:: Exercise directions ::
Count the lines that contain the string "file" in the records beneath, and respond with the number only.

:: The input ::
═══

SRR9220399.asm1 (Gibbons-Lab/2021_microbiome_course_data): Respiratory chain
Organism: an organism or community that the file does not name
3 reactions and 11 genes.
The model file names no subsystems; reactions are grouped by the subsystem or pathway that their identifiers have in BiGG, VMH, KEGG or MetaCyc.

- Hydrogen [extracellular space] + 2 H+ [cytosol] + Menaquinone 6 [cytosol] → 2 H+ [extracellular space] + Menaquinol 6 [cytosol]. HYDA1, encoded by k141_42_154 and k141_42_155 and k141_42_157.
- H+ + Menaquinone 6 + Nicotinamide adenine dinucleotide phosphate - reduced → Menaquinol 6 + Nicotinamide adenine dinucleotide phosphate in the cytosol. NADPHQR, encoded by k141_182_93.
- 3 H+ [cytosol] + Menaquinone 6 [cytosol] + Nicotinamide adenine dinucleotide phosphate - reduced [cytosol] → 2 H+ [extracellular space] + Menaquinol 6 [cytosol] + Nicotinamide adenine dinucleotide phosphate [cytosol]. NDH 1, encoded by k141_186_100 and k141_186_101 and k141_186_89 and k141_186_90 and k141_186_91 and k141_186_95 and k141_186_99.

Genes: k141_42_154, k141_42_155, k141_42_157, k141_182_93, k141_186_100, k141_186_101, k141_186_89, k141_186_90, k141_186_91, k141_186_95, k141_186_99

═══

:: Output for this task ::
2